■ Your goal:
Where a line of the data below has the string "Deoxyuridine", copy that line.

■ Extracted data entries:
== Segment start ==

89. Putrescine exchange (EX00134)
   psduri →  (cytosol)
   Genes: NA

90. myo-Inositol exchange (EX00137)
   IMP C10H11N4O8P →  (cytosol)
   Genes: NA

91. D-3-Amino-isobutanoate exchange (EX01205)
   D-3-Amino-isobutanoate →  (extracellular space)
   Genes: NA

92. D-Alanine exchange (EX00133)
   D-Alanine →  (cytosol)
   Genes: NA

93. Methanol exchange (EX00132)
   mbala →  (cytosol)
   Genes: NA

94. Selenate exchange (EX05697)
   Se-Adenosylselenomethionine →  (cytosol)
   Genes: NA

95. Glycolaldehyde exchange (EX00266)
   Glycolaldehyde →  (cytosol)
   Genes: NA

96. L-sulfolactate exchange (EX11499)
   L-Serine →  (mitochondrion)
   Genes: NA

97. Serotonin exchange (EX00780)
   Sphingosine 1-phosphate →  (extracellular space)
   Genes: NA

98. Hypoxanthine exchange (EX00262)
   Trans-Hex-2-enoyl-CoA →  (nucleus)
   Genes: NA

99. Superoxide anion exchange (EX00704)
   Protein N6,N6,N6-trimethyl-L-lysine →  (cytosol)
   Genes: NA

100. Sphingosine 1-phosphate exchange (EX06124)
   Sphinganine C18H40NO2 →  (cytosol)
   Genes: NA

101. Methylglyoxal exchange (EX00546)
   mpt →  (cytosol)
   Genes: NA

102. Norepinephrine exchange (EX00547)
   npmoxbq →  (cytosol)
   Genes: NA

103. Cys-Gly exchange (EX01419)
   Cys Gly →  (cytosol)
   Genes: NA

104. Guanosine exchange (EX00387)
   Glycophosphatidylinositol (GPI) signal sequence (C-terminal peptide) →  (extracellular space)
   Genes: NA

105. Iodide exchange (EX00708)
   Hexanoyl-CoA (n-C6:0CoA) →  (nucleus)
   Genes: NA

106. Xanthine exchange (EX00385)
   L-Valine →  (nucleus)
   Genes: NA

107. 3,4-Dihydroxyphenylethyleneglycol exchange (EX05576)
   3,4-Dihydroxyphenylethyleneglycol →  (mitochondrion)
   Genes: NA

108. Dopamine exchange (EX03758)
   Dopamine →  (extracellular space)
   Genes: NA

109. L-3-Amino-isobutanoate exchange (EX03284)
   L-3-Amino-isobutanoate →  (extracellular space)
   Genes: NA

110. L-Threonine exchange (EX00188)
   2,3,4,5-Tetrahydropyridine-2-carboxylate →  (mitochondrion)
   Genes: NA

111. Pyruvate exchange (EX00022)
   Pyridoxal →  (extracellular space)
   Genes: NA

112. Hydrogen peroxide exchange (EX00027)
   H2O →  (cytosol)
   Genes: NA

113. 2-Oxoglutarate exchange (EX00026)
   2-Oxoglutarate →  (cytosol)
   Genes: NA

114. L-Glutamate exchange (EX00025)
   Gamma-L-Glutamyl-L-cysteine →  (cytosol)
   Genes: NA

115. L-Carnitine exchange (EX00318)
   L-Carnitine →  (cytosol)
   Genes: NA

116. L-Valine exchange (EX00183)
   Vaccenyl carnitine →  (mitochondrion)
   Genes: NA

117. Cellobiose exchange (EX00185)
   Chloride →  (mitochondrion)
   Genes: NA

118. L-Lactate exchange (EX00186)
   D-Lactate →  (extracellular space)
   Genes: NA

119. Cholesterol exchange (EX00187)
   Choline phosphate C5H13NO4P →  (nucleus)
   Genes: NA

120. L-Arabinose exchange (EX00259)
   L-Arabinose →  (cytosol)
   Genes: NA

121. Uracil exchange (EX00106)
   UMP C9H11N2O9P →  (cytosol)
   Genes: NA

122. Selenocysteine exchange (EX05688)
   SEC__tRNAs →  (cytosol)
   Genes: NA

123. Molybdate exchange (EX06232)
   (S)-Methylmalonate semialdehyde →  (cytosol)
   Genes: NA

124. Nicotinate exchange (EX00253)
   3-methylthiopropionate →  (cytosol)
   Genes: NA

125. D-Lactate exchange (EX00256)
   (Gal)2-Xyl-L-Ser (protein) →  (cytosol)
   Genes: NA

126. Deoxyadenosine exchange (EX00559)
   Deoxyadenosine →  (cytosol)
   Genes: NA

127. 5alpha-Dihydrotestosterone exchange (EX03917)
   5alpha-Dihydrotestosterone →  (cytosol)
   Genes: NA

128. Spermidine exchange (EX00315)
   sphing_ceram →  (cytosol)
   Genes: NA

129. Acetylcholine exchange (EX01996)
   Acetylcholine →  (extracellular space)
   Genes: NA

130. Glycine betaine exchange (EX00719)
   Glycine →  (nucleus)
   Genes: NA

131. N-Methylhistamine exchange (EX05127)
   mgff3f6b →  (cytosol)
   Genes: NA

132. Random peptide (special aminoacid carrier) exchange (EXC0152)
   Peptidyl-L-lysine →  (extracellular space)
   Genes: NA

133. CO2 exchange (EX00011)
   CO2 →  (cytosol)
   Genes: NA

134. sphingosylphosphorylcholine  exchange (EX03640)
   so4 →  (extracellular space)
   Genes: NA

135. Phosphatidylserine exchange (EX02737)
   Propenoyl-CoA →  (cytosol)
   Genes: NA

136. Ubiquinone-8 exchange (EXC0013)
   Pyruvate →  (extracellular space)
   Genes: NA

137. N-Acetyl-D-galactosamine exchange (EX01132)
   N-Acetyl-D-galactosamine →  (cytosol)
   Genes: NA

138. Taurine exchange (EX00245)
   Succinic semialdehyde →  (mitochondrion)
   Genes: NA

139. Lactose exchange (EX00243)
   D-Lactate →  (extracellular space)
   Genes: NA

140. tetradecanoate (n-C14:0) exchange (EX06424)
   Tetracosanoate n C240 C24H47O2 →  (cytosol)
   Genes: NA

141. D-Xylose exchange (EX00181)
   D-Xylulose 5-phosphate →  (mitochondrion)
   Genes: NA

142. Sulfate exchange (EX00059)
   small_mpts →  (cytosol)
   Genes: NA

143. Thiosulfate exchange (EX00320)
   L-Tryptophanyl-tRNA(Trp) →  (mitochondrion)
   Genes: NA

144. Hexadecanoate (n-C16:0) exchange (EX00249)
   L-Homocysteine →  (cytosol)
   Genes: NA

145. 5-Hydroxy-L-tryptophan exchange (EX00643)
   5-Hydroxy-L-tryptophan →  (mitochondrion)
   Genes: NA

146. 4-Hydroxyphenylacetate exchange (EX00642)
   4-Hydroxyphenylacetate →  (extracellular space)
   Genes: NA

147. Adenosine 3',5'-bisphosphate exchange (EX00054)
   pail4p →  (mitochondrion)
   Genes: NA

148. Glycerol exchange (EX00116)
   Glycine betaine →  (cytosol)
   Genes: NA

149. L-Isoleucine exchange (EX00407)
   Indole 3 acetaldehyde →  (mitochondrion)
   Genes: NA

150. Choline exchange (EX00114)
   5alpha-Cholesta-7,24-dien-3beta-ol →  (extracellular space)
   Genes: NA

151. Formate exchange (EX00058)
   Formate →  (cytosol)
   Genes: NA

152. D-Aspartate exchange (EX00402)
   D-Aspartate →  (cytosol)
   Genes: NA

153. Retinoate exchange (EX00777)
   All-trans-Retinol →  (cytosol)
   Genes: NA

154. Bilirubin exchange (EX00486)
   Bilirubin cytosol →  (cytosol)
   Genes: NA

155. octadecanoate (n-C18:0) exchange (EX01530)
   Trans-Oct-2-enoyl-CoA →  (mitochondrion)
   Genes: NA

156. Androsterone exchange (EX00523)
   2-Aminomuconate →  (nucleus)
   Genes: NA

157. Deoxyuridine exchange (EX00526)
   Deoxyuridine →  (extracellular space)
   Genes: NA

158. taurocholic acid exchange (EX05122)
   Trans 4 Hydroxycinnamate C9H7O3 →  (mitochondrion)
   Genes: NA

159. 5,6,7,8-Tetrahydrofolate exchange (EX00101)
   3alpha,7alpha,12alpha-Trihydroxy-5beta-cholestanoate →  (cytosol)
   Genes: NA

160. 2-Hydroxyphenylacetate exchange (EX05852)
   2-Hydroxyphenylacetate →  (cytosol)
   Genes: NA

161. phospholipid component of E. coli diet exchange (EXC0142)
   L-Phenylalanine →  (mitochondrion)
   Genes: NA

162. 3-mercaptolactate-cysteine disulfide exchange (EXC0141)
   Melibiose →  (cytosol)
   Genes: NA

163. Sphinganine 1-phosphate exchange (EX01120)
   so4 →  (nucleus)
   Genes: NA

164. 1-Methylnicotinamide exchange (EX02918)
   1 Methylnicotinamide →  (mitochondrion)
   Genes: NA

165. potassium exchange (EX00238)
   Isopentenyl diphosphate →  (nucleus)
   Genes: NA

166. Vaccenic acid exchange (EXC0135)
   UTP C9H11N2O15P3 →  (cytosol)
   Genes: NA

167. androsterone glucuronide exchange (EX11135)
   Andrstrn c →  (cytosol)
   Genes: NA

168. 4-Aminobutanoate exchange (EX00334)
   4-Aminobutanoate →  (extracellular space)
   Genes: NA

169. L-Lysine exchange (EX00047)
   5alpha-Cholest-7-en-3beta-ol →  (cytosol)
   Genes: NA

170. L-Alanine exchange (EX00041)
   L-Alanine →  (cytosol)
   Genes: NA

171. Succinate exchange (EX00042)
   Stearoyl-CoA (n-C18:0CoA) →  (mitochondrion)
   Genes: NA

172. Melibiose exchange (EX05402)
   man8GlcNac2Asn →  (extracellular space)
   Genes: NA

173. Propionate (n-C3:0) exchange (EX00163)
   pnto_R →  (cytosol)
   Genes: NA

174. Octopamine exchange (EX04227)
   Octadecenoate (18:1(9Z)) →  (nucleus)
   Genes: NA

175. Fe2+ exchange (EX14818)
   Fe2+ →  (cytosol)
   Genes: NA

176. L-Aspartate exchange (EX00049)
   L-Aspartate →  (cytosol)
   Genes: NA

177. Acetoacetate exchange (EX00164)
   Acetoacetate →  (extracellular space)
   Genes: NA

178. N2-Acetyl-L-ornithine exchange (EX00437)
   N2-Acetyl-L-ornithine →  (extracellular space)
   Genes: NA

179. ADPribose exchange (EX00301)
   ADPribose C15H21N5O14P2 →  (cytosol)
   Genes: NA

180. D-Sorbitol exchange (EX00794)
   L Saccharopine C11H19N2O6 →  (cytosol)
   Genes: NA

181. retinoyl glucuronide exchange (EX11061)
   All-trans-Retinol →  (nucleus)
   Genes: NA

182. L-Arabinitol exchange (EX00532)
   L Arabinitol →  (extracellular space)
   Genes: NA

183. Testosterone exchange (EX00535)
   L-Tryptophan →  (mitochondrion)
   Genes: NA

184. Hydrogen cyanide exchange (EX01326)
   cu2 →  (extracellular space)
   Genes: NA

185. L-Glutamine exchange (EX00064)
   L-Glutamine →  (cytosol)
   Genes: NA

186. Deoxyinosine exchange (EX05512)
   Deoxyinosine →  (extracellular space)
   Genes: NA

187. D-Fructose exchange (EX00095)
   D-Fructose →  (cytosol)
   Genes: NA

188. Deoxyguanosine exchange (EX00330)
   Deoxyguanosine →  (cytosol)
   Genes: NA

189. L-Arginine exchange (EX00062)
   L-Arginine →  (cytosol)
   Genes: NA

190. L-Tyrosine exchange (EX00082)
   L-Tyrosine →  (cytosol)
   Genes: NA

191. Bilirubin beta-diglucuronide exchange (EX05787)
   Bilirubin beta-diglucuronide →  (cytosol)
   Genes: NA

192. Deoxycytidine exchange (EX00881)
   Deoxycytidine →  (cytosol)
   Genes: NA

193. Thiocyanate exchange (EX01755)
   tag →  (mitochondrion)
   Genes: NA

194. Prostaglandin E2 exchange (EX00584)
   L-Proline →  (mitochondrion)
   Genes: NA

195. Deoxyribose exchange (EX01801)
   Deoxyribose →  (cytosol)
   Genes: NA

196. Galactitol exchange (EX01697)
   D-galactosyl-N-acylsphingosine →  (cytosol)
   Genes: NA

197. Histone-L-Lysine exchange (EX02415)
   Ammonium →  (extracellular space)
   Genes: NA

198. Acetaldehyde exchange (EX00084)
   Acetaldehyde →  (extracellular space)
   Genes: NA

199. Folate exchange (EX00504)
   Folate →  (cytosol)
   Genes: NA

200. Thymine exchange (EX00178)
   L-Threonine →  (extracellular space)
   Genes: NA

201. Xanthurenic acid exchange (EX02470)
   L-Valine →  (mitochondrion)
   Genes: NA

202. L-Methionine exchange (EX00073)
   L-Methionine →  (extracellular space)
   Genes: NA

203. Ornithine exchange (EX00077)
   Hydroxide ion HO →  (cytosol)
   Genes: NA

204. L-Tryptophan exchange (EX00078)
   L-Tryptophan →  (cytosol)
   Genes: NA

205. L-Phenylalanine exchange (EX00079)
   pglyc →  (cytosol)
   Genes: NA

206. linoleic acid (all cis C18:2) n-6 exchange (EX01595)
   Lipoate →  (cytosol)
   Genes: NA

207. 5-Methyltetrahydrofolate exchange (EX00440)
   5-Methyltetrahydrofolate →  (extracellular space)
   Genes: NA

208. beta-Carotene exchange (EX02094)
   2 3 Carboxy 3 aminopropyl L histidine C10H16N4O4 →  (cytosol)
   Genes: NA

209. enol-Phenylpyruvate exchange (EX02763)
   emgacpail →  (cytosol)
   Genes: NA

== Segment end ==

■ Answer box:
157. Deoxyuridine exchange (EX00526)
   Deoxyuridine →  (extracellular space)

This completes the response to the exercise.